Collected data entries
■ ■ ■ ■

Tetrahydrofolate interconversion in Bradyrhizobium hipponense

Class: One-carbon metabolism. Proteins placed by automatic annotation (unreviewed entries).

Member: glycine hydroxymethyltransferase (EC 2.1.2.1); D-alanine 2-hydroxymethyltransferase (EC 2.1.2.7). Genes: glyA (FXV83_10685, A0A5S4YTA6)
  (6R)-5,10-methylene-5,6,7,8-tetrahydrofolate + glycine + H2O = (6S)-5,6,7,8-tetrahydrofolate + L-serine [RHEA:15481]
  (6R)-5,10-methylene-5,6,7,8-tetrahydrofolate + D-alanine + H2O = 2-methylserine + (6S)-5,6,7,8-tetrahydrofolate [RHEA:10064]
Member: methylenetetrahydrofolate reductase (NADH) (EC 1.5.1.54); methylenetetrahydrofolate reductase [NAD(P)H] (EC 1.5.1.20). Genes: metF (FXV83_10395, A0A5S4YRM6)
  (6S)-5-methyl-5,6,7,8-tetrahydrofolate + NAD(+) = (6R)-5,10-methylene-5,6,7,8-tetrahydrofolate + NADH + H(+) [RHEA:19821]
Member: methylenetetrahydrofolate dehydrogenase (NADP(+)) (EC 1.5.1.5); methenyltetrahydrofolate cyclohydrolase (EC 3.5.4.9). Genes: folD (FXV83_41705, A0A5S4Y9Y4)
  (6R)-5,10-methylene-5,6,7,8-tetrahydrofolate + NADP(+) = (6R)-5,10-methenyltetrahydrofolate + NADPH [RHEA:22812]
  (6R)-5,10-methenyltetrahydrofolate + H2O = (6R)-10-formyltetrahydrofolate + H(+) [RHEA:23700]
Member: methenyltetrahydrofolate cyclohydrolase (EC 3.5.4.9); methylenetetrahydrofolate dehydrogenase (NADP(+)) (EC 1.5.1.5). Genes: folD (FXV83_34060, A0A5S4YDV4)
  (6R)-5,10-methenyltetrahydrofolate + H2O = (6R)-10-formyltetrahydrofolate + H(+) [RHEA:23700]
  (6R)-5,10-methylene-5,6,7,8-tetrahydrofolate + NADP(+) = (6R)-5,10-methenyltetrahydrofolate + NADPH [RHEA:22812]
Organism: Hanseniaspora opuntiae. Proteins placed by automatic annotation (unreviewed entries).

Member: glycine hydroxymethyltransferase (EC 2.1.2.1). Genes: AWRI3578_g3344 (A0A1E5R600), AWRI3578_g1157 (A0A1E5RRU2)
  (6R)-5,10-methylene-5,6,7,8-tetrahydrofolate + glycine + H2O = (6S)-5,6,7,8-tetrahydrofolate + L-serine [RHEA:15481]
Member: methylenetetrahydrofolate dehydrogenase (NADP(+)) (EC 1.5.1.5); methenyltetrahydrofolate cyclohydrolase (EC 3.5.4.9); formate--tetrahydrofolate ligase (EC 6.3.4.3). Genes: AWRI3578_g2898 (A0A1E5R9I5)
  (6R)-5,10-methylene-5,6,7,8-tetrahydrofolate + NADP(+) = (6R)-5,10-methenyltetrahydrofolate + NADPH [RHEA:22812]
  (6R)-5,10-methenyltetrahydrofolate + H2O = (6R)-10-formyltetrahydrofolate + H(+) [RHEA:23700]
  (6S)-5,6,7,8-tetrahydrofolate + formate + ATP = (6R)-10-formyltetrahydrofolate + ADP + phosphate [RHEA:20221]
Member: methenyltetrahydrofolate cyclohydrolase (EC 3.5.4.9); methylenetetrahydrofolate dehydrogenase (NADP(+)) (EC 1.5.1.5); formate--tetrahydrofolate ligase (EC 6.3.4.3). Genes: AWRI3578_g3437 (A0A1E5R6J9)
  (6R)-5,10-methenyltetrahydrofolate + H2O = (6R)-10-formyltetrahydrofolate + H(+) [RHEA:23700]
  (6R)-5,10-methylene-5,6,7,8-tetrahydrofolate + NADP(+) = (6R)-5,10-methenyltetrahydrofolate + NADPH [RHEA:22812]
  (6S)-5,6,7,8-tetrahydrofolate + formate + ATP = (6R)-10-formyltetrahydrofolate + ADP + phosphate [RHEA:20221]
Other members. Genes: AWRI3578_g3824 (A0A1E5R2S2), AWRI3578_g1609 (A0A1E5RMJ6)

Pathway: tetrahydrofolate interconversion (one-carbon metabolism) in Hanseniaspora opuntiae.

■ ■ ■ ■

> **What to do**:
Your answer must be the lines above, unchanged, from the first one through the line that holds "Member: glycine hydroxymethyltransferase (EC 2.1.2.1);", inclusive, and no others.

> **Finished exercise**:
Tetrahydrofolate interconversion in Bradyrhizobium hipponense

Class: One-carbon metabolism. Proteins placed by automatic annotation (unreviewed entries).

Member: glycine hydroxymethyltransferase (EC 2.1.2.1); D-alanine 2-hydroxymethyltransferase (EC 2.1.2.7). Genes: glyA (FXV83_10685, A0A5S4YTA6)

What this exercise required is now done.